Appeal against decision of Deputy President Binet ([2019] FWC 812) at Perth on 8 February 2019 in matter U2018/9361

Introduction

[1] Mr Robert Elliott has lodged an appeal, for which permission is required, against a decision issued by Deputy President Binet on 8 February 2019 (Decision), 1 in which she concluded that Mr Elliott’s dismissal by Transdev WA Pty Ltd (Transdev) was not unfair, and dismissed his application for an unfair dismissal remedy.

[2] Mr Elliott was employed by Transdev as a bus driver from 21 May 2012 until his dismissal on 29 August 2018. He was dismissed following a road rage incident that occurred on 16 August 2018 during which he used inappropriate hand gestures and obscene language while driving a Transdev bus with passengers on board. Mr Elliott had previously received several warnings about his performance and conduct. At the time of the road rage incident Mr Elliott was on a final written warning that had been issued to him on 10 April 2018 for having driven through a red light and collided with another vehicle.

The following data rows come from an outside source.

Organism: Bos taurus
Source: Gene Ontology annotations
Aspect: biological process
Evidence codes: IEA electronic annotation; ISS sequence or structural similarity

Genes annotated directly (1):
- LOXL2 (lysyl oxidase like 2): involved in, IEA; ISS

GO term: negative regulation of stem cell population maintenance
Any process that stops, prevents or reduces the frequency, rate or extent of stem cell population maintenance.
Identifier: GO:1902455
Synonyms: down regulation of stem cell maintenance; down-regulation of stem cell maintenance; downregulation of stem cell maintenance
Parent terms: is a negative regulation of developmental process; is a negative regulation of multicellular organismal process; is a regulation of stem cell population maintenance
Regulates: negatively regulates stem cell population maintenance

[3] The Deputy President concluded that Transdev had a valid reason for dismissing Mr Elliott connected to the road rage incident and his prior conduct and performance, and that he was notified of that reason and provided with an opportunity to respond to it. She concluded that in all the circumstances, his dismissal was not harsh, unjust or unreasonable, and therefore not unfair.

[4] An appeal under s 604 of the Fair Work Act 2009 (FW Act) is an appeal by way of rehearing and the Commission’s powers on appeal are only exercisable if there is error on the part of the primary decision maker. 2 There is no right to appeal and an appeal may only be made with the permission of the Commission.

[5] This is an appeal to which s 400 of the FW Act applies. Section 400(1) states that the Commission“must not” grant permission to appeal unless it considers that it is in the public interest to do so. Section 400(2) provides that an appeal on a question of fact can only be made on the ground that the decision involved a significant error of fact. In Coal & Allied Mining Services Pty Ltd v Lawler and others the Federal Court characterised the test under s 400 as “stringent”. 3

[6] The task of assessing whether the public interest test is met is a discretionary one involving a broad value judgment. 4 Considerations that may attract the public interest include where the matter raises issues of importance and general application, where there is a diversity of decisions at first instance, where the decision manifests an injustice or the result is counterintuitive, or where the legal principles applied appear disharmonious when compared with other recent decisions dealing with similar matters.5

[7] It will rarely be appropriate to grant permission to appeal unless an arguable case of appealable error is demonstrated. This is so because an appeal cannot succeed in the absence of appealable error. However, the fact that a member at first instance made an error is not necessarily a sufficient basis for the grant of permission to appeal. 6

[8] An application for permission to appeal is not a de facto or preliminary hearing of the appeal. In determining whether permission to appeal should be granted, it is unnecessary and inappropriate for the Full Bench to conduct a detailed examination of the grounds of appeal. 7 However it is necessary to engage with those grounds to consider whether they raise an arguable case of appealable error.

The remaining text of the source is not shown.